Allein schon aufgrund dieser Tatsache kann es Frauen also kaum gleichgültig sein, wie sie in den Medien präsent sind. Und das im doppelten Sinn: zum einen hinsichtlich der passiven Präsenz, also wo, wann und wie häufig sie in den Medien erwähnt, gezeigt oder dargestellt werden, zum anderen hinsichtlich der aktiven Präsenz, also bei den Positionen, die sie im Medienbetrieb einnehmen. Bei der passiven Präsenz geht es um zwei Aspekte: 1. die Erwähnung in der aktuellen Berichterstattung, vor allem in Nachrichten, Reportagen und Dokumentationen und 2. das Frauenbild, das in fiktiven Sendeformaten (Film, Fernsehspiel, Serien, Werbung usw.) vermittelt wird.
Frauen in Nachrichten und Berichten - Das "Global Media Monitoring Project"
Für den Bereich der realen Berichterstattung gibt es seit 1995 international recht verlässliche Zahlen. Dies ist dem "Global Media Monitoring Project" (GMMP zu verdanken, einer weltweiten Untersuchung über die Frauenpräsenz in den Nachrichten von Zeitungen, Hörfunk und Fernsehen. Die erste Untersuchung dieser Art, an der sich 52 Länder beteiligten, wurde 1995 von der kanadischen Organisation "Media Watch" aus Toronto durchgeführt. Im Jahr 2000 organisierte die Londoner "World Association for Christian Communication" (WACC in Zusammenarbeit mit der kanadischen Erin Research das Projekt, bei dem nun bereits 70 Länder mitmachten. Insgesamt wurden damals 50.853 Daten gesammelt. Die weltweite Datenerhebung des aktuellen GMMP 2005 hat Anfang dieses Jahres begonnen und soll im fünfjährigen Rhythmus fortgeführt werden.
In Deutschland wird die Aktion vom Journalistinnenbund unter der Ägide von Geschäftsführerin Marlies Hesse durchgeführt und koordiniert, wissenschaftlich begleitet von Jutta Röser, Professorin für Kommunikationswissenschaft an der Universität Lüneburg. Der Stichtag der deutschen Untersuchung ist der 16. Februar 2005. Erste Erkenntnisse über den Trendverlauf sind Anfang März, die exakten Ergebnisse für Deutschland im April zu erwarten. Der weltweite GMMP-Bericht dürfte aber nicht vor Herbst vorliegen.
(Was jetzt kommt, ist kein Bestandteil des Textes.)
Column: 13058_2023_1648_MOESM5_ESM.xlsx-Gene_lists-ZNF_Supplementary_Figure_9
Genes (399): ZNF579, ZNF461, ZNF195, ZNF7, ZNF507, ZNF432, ZNF213, ZNF510, ZNF511, ZNF501, ZNF641, ZNF337, ZNF319, ZNF425, ZNF417, ZNF250, ZNF569, ZNF528, ZNF275, ZNF324, ZNF823, ZNF485, ZNF284, ZNF649, ZNF398, ZNF493, ZNF583, ZNF787, ZNF684, ZNF322, ZNF415, ZNF441, ZNF451, ZNF25, ZNF749, ZNF442, ZNF212, ZNF621, ZNF764, ZNF276, ZNF568, ZNF653, ZNF559, ZNF490, ZNF713, ZNF112, ZNF274, ZNF287, ZNF678, ZNF674, ZNF239, ZNF189, ZNF358, ZNF850, ZNF773, ZNF117, ZNF114, ZNF514, ZNF556, ZNF765, ZNF443, ZNF200, ZNF706, ZNF446, ZNF121, ZNF500, ZNF331, ZNF497, ZNF526, ZNF615, ZNF69, ZNF639, ZNF852, ZNF341, ZNF562, ZNF30, ZNF84, ZNF37A, ZNF384, ZNF707, ZNF783, ZNF138, ZNF365, ZNF326, ZNF354C, ZNF214, ZNF791, ZNF254, ZNF207, ZNF860, ZNF251, ZNF585A, ZNF205, ZNF532, ZNF17, ZNF169, ZNF589, ZNF224, ZNF18, ZNF814, ZNF433, ZNF81, ZNF219, ZNF888, ZNF584, ZNF180, ZNF283, ZNF304, ZNF34, ZNF35, ZNF107, ZNF394, ZNF414, ZNF211, ZNF576, ZNF318, ZNF132, ZNF280D, ZNF354B, ZNF792, ZNF397, ZNF83, ZNF503, ZNF273, ZNF449, ZNF768, ZNF558, ZNF45, ZNF845, ZNF786, ZNF182, ZNF317, ZNF547, ZNF462, ZNF879, ZNF875, ZNF101, ZNF296, ZNF513, ZNF33B, ZNF3, ZNF280C, ZNF841, ZNF225, ZNF771, ZNF350, ZNF175, ZNF460, ZNF426, ZNF608, ZNF747, ZNF681, ZNF487, ZNF529, ZNF79, ZNF652, ZNF19, ZNF362, ZNF598, ZNF703, ZNF550, ZNF395, ZNF605, ZNF215, ZNF148, ZNF134, ZNF77, ZNF385C, ZNF544, ZNF445, ZNF776, ZNF419, ZNF197, ZNF92, ZNF572, ZNF587, ZNF765-ZNF761, ZNF671, ZNF766, ZNF692, ZNF407, ZNF552, ZNF613, ZNF530, ZNF525, ZNF571, ZNF789, ZNF44, ZNF264, ZNF557, ZNF805, ZNF629, ZNF624, ZBTB35, ZNF527, ZNF335, ZNF74, ZNF12, ZNF184, ZNF662, ZNF548, ZNF444, ZNF777, ZNF689, ZNF221, ZNF644, ZNF606, ZNF70, ZNF595, ZNF836, ZNF726, ZNF554, ZNF41, ZNF696, ZNF724, ZNF800, ZNF627, ZNF827, ZNF620, ZNF90, ZNF124, ZNF521, ZNF573, ZNF367, ZNF75A, ZNF774, ZNF668, ZNF628, ZNF143, ZNF808, ZNF408, ZNF181, ZNF782, ZNF587B, ZNF469, ZNF519, ZNF784, ZNF708, ZNF316, ZNF496, ZNF691, ZNF227, ZNF234, ZNF385A, ZNF14, ZNF253, ZNF48, ZNF329, ZNF785, ZNF232, ZNF391, ZNF846, ZNF740, ZNF780B, ZNF600, ZNF804A, ZNF614, ZNF423, ZNF256, ZNF675, ZNF33A, ZNF300, ZNF57, ZNF420, ZNF383, ZNF226, ZNF821, ZNF566, ZNF688, ZNF396, ZNF282, ZNF669, ZNF165, ZNF93, ZNF333, ZNF664, ZNF248, ZNF594, ZNF512B, ZNF697, ZNF770, ZNF32, ZNF440, ZNF473, ZNF480, ZNF837, ZNF235, ZNF746, ZNF491, ZNF775, ZNF263, ZNF717, ZNF76, ZNF619, ZNF174, ZNF704, ZNF616, ZNF607, ZNF267, ZNF586, ZNF714, ZNF160, ZNF665, ZNF778, ZNF561, ZNF567, ZNF230, ZNF701, ZNF43, ZNF585B, ZNF654, ZNF618, ZNF512, ZNF710, ZNF546, ZNF438, ZNF142, ZNF516, ZNF596, ZNF646, ZNF780A, ZNF592, ZNF484, ZNF436, ZNF217, ZNF543, ZNF155, ZNF551, ZNF343, ZNF518B, ZNF428, ZNF16, ZNF22, ZNF672, ZNF136, ZNF506, ZNF816, ZNF555, ZNF680, ZNF518A, ZNF687, ZNF28, ZNF236, ZNF260, ZNF581, ZNF517, ZNF700, ZNF285, ZNF574, ZNF430, ZNF565, ZNF772, ZNF721, ZNF577, ZNF563, ZNF609, ZNF730, ZNF611, ZNF292, ZNF222, ZNF286A, ZNF71, ZNF699, ZNF320, ZNF843, ZNF865, ZNF346, ZNF580, ZNF813, ZNF281, ZNF91, ZNF599, ZNF488, ZNF26, ZNF524, ZNF549, ZNF133, ZNF23, ZNF486, ZNF829, ZNF202, ZNF354A, ZNF830, ZNF146, ZNF302, ZNF655, ZNF277, ZNF347, ZNF410, ZNF416, ZNF324B, ZNF799, ZNF575, ZNF268, ZNF431, ZNF266, ZNF468, ZNF75D, ZNF24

Was wird untersucht? An einem Stichtag jeweils im Februar wurden bzw. werden Zeitungen, Radio- und Fernsehnachrichten im Hinblick auf die Nennung und Darstellung von Frauen und Männern beobachtet und damit auf die quantitative und qualitative Frauenpräsenz in der Berichterstattung überprüft. In Deutschland, das mit den im Jahr 2000 insgesamt 3.146 gesammelten Daten den größten Beitrag lieferte, wurden 12 Zeitungen und mehr als vier Stunden Hörfunk und Fernsehnachrichten von ARD, ZDF und kommerziellen Sendern ausgewertet. Dieses Auswertungsschema gilt weiterhin.
Die Auswertung der letzten weltweiten Erhebung (2000) zeigte, dass
- Frauen nur zu 9 Prozent im Zentrum einer Nachricht standen, etwa als Politikerin oder Expertin, in Deutschland sogar nur zu 6 Prozent.
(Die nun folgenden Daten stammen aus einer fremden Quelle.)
Column: 12864_2014_6433_MOESM10_ESM.xls-Down-Regulated-Unnamed_1
Genes (57): ABCC5 ACOT12 ATAD1 ATF2 CDKN2AIP CEMIP2 CHN1 CUL4B DDX18 FOXI3 FUCA1 GBP5 GPD1L HEATR5B HSD17B11 KAT2B KCTD12 KRAS MB21D2 MED13L MGA MID1 MMD NCOA5 NOTCH2 NUP58 P2RY13 PARG PDRG1 PGRMC2 PIK3CB PLRG1 PNLDC1 PRRC2C RAB6A REST RNF2 RPE65 SALL4 SCIN SEC22C SLC28A2 SLC30A9 SLC7A6 SLF2 SNTA1 SPOPL STT3B TARDBP TATDN2 TEX11 TMED2 TMEM184C TPM2 TRIT1 VMA22 ZNF407

Column: 12864_2014_6433_MOESM10_ESM.xls-Up-Regulated-Unnamed_1
Genes (86): ACSL3 ARL2BP BICDL2 CAMK2N2 CCDC66 CDC25A CLCN2 CMTM8 COA3 COXFA4L2 CSRNP1 CTNS DBX1 DCAF4 DDR1 DENND10 DHRS11 DMWD ELOVL6 ENPEP EPCAM ESRRA FANCI GJB5 GJC1 GM2A HDAC4 HMGA1 ING4 IRF2BP1 ITGA5 KAT5 KDM2A KRT5 LOXL3 LRIG1 LSM11 MFAP1 MSL1 MYADM MYH9 NASP NOP56 NOS3 NPRL3 NUP107 ODC1 PAK4 PEX10 PFKFB4 PIP5K1C PLTP POLR3H POU5F1 PPP2R5D PRDX2 PTGDR2 PTPN3 PTPRG RALA REC8 RHOA RPL23 RPL28 SETDB1 SFT2D3 SLC25A13 SLC35D1 SLC44A3 SLC6A4 SMARCC2 SNAP29 SYMPK TMEM163 TOMM20L TRMT2A TTC1 TTC19 TUBA1A TVP23A UBXN6 USP36 WDR6 WIPI2 ZFP2 ZNF142

Column: 12864_2014_6433_MOESM10_ESM.xls-Down_GO-Unnamed_6
Genes (9): ATAD1 ATF2 GPD1L HSD17B11 KRAS RPE65 SNTA1 STT3B TEX11

Column: 12864_2014_6433_MOESM5_ESM.xls-DEG_Compact_Morula-Blastocyst-Unnamed_1
Caption: much, the actual genes expressed during early development are dramatically different. A total of 2,84**5**  Additional file 5: Table S5: Differentially expressed genes between compact morulae and blastocysts. Spreadsheet 1: all differentially expressed genes; Spreadsheet 2: genes down-regulated; Spreadsheet 3: genes up-regulated; Spreadsheet 4: GO analysis output of down-regulated genes; Spreadsheet 5: GO analysis output of up-regulated genes. (XLS 308 KB)
Genes (643): AAAS ABCG5 ABHD12 ABR ACIN1 ACLY ACSL6 ACTB ACVR2A ADAM19 ADCK5 ADRM1 AGMAT AGPAT5 AGRN AGTRAP AHCTF1 AK4 AKIRIN1 ALDH1L2 AMD1 AMIGO2 ANGEL2 ANGPT2 ANKRD54 ANP32A ANXA11 ANXA2 ANXA3 ANXA6 ANXA8L1 AP2B1 APOA1 ARF4 ARFGAP3 ARGFX ARHGAP17 ARL2BP ARVCF ASAP1 ASH2L ASRGL1 ATP11C ATP1A1 ATP2A2 ATP5IF1 ATP6AP1 ATP6V0A4 ATP6V1G3 ATPAF1 AUP1 B3GAT2 B3GNT3 BCKDHB BEST1 BFAR BICRAL BIN1 BRD4 BRDT BRSK1 BSG BSPRY CA4 CALML5 CALR CAMK2D CAMKK2 CAPG CARNS1 CBR3 CCL26 CCN2 CD63 CD9 CDC20 CDC25A CDC45 CDK5R1 CEBPG CHCHD4 CHRNA2 CHRNE CHSY1 CLCN2 CLDN10 CLDN3 CLIC1 CLN8 CMBL CNN2 CNN3 COA3 COBLL1 COLEC12 COMMD7 COMT CORO1C COTL1 COXFA4L2 CPT1A CREG2 CRIPTO CRYBG2 CSRP2 CTSD CTSH CUL2 CYB561A3 CYB5R3 CYP2S1 DAPK1 DAZAP2 DBF4 DBN1 DBNL DBX1 DCAF4 DCLK2 DDX42 DDX55 DENND10 DENND2D DENND5A DHDH DHTKD1 DHX32 DIMT1 DLG1 DLGAP5 DNAJC15 DNAJC3 DNAJC6 DNMT3A DPEP1 DRAM1 DSC2 DSG2 DSP DSTN DTNBP1 DUOXA2 DUSP1 DUSP6 DUT DYRK3 DZIP1 ECD EDEM2 EEF1B2 EI24 EIF2AK1 EIF3A EIF4A1 EIF4A3 EIF5 ELL2 ELOVL6 EMC4 EMG1 ENO1 ENPEP EPB41L5 EPC1 EPHX2 EPPK1 ERBB3 ERCC1 ESD ETNPPL ETV3 EVL EZR FADS3 FAM204A FASN FBLIM1 FBLN2 FBN1 FBXO11 FCHSD2 FERMT2 FHL2 FKBP11 FKBP1A FKBP9 FN1 FOXN3 FURIN FXYD4 GABARAPL1 GALC GANAB GAS1 GATA2 GATA3 GATAD2A GCA GDPD2 GDPD5 GINS2 GIPC2 GJB5 GLIS1 GLMN GM2A GMPS GNAS GNAT2 GNPDA1 GOLPH3L GPR151 GPR61 GPR65 GPX1 GRHL1 GRIN3A GRTP1 GSR GSTP1 H2BC21 HAUS5 HDAC4 HEBP2 HIF3A HKDC1 HMGCS1 HMGN1 HMGN3 HNF4A HNRNPA1 HNRNPA3 HOMEZ HPCA HSD17B11 HSD3B1 HSP90AB1 HSPA12A HSPA5 HTATIP2 HTRA2 ICAM3 IFI30 IGF2BP3 IGSF10 IL17D IL27 ING4 IQCB1 ITGB1BP1 ITM2B JAK1 JAZF1 JUP KAT5 KAT8 KCTD19 KDM2A KIF15 KIT KLF17 KLF4 KLHL35 KLHL5 KLHL8 KPNA3 KRR1 KRT18 KRT19 KRT5 KRT8 LAMA5 LAMP1 LAP3 LARGE1 LARGE2 LARP4 LCLAT1 LDHA LEPROTL1 LGALS1 LGALS3 LGALS4 LIMA1 LMAN2 LMBRD1 LMO1 LPCAT3 LPCAT4 LRBA LRP2 LUC7L2 LYN MAGI2 MAK16 MAP1LC3B MAP3K3 MAP6D1 MATR3 MBP MCC MCMBP MCOLN2 MED13L MEIS2 METAP2 MFAP5 MFN2 MFSD6 MGAT4A MGLL MGST2 MICALL2 MLLT10 MMACHC MNMIP1 MOB1A MOB3B MOSPD1 MOSPD2 MPC1 MPHOSPH10 MPHOSPH6 MPV17L2 MRPS18C MSI1 MSN MTHFD1 MTHFD2 MTHFR MTMR11 MTMR12 MTREX MTX1 MYADM MYCBP MYL12B MYL6 MYLIP MYO1B MYO5B MYO6 MYOF NAALAD2 NAGA NAMPT NANOG NANOS1 NASP NCOA3 NDUFAF1 NELFCD NFIL3 NHERF1 NID1 NLRC4 NLRP12 NLRP8 NMNAT1 NOA1 NOL10 NPC2 NPEPPS NSA2 NSD2 NSD3 NSUN5 NUCKS1 NUDT1 NUP153 NUP214 OAT OGG1 P2RX4 PABPC4 PACC1 PAK1 PALLD PARG PARK7 PBXIP1 PCCB PCMTD1 PCYT2 PDE4D PDIA3 PDLIM1 PDLIM4 PDPN PDXK PEX12 PFKFB4 PFN1 PGRMC2 PHAX PHKG1 PIGY PIK3C2A PILRA PIP4K2B PKM PLAC8 PLCB3 PLEKHB2 PLEKHH1 PLIN3 PLLP PLS1 PLTP POGK POLR1B POLR1C POMGNT1 PPDPF PPIF PPM1E PPP1R12C PPP2R2A PPP2R5A PPP2R5D PPP2R5E PPTC7 PRDX1 PRDX6 PRKAB1 PRKAR2A PRKCG PRKCQ PRNP PROX2 PRPH PRR7 PRRC2B PRSS23 PRSS8 PSAT1 PSMB7 PSMD1 PTGES PTGR1 PTGS2 PTPN13 PTPN3 PTPRF PTPRJ PTTG1IP PYROXD1 R3HDM2 RAB11FIP3 RAB15 RAB25 RAB6A RAF1 RALB RBM4B RBPMS2 RCL1 RCN2 RDX RETSAT RHOA RIC3 RIIAD1 RIMKLB RND3 RNF122 RNF128 RNF149 RNF213 RNF214 RPP30 RRAS2 RRM2 RSL1D1 S100A14 S100A16 S100A2 SACK1H SALL4 SCARB2 SCP2 SDC1 SDC4 SEC14L1 SEC24C SELENOP SEMA4D SEPHS1 SERAC1 SETBP1 SETD3 SETDB1 SETX SFN SFT2D3 SH3BGRL2 SH3BP5 SHCBP1L SHROOM2 SLA2 SLC11A2 SLC12A9 SLC13A4 SLC16A13 SLC16A14 SLC16A7 SLC1A1 SLC1A5 SLC25A21 SLC28A2 SLC35G1 SLC36A1 SLC37A1 SLC40A1 SLC41A2 SLC44A2 SLC44A3 SLC4A5 SLC6A20 SLC6A8 SLC71A1 SLC7A4 SLC7A5 SLC7A6OS SLC9A3 SLCO2B1 SMARCA5 SMARCC2 SMARCD2 SMS SND1 SPG11 SPINT1 SPINT2 SREBF2 SRR STAU1 STK38 STMN1 STX18 STXBP1 SUCLA2 SULT1C4 SUSD2 SYCP3 SYNC SYNE1 SYNJ2BP SZT2 TAF10 TAGLN2 TASOR2 TATDN2 TBC1D4 TCAF2 TCF19 TCTN3 TDRD1 TENT2 TERF2 TESK2 TET3 TFAP2A TFB1M TFPI TGFBI TGFBR3 THAP9 TIAM1 TIMM21 TIMM9 TIMP1 TIPE1 TJP3 TKTL1 TLE3 TLN2 TM4SF1 TM9SF2 TMEM125 TMEM144 TMEM175 TMEM37 TMEM50A TMEM54 TMEM63A TMEM86A TOMM20L TOP2A TOP2B TP63 TPD52 TPP2 TRANK1 TRIM37 TRIM59 TRIM8 TRIP12 TRPV1 TRPV5 TTC16 TTC24 TTC4 TTI2 TTN UBA2 UBIAD1 UBN1 UCK2 UGCG UNC50 UPP1 USP24 USP36 USP4 USP6NL UTP23 VDAC2 VEGFB VGLL1 VPS41 VRK2 WASL WIPF1 WNT8A XPA XPO4 XPO5 YPEL2 YPEL5 YTHDF3 ZC3H14 ZCCHC14 ZCCHC17 ZFAND2B ZFAND5 ZHX3 ZMPSTE24 ZNF143 ZNF410 ZNF532 ZNF576 ZNF627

- Frauen nur zu 19 Prozent Nachrichtengegenstand waren gegenüber 81 Prozent bei den Männern, in Deutschland betrug das Verhältnis sogar nur 12 Prozent zu 88 Prozent
- bei Frauen mit 21 Prozent der Familienstatus wesentlich häufiger genannt wurde als bei Männern mit 5 Prozent.
- Frauen weltweit mit 21 Prozent am häufigsten in der Opferrolle präsentiert wurden, in Deutschland dagegen nur in 11Prozent.
Ein typisches Beispiel für diese Opferrollenzuweisung war der Bericht über eine Erdbebenkatastrophe. Während in dem Beitrag Frauen lediglich trauernd und von Männern gestützt zu sehen waren, wurden Männer als Retter und Experten gefilmt. Diese Rollenzuweisung ist weltweit tief verankert, jedoch eben keineswegs durchgängig gerechtfertigt. Auch dann nicht, wenn, wie in dem erwähnten Bericht, es sich um ein Erdbeben in einem vorderasiatischen Land handelte.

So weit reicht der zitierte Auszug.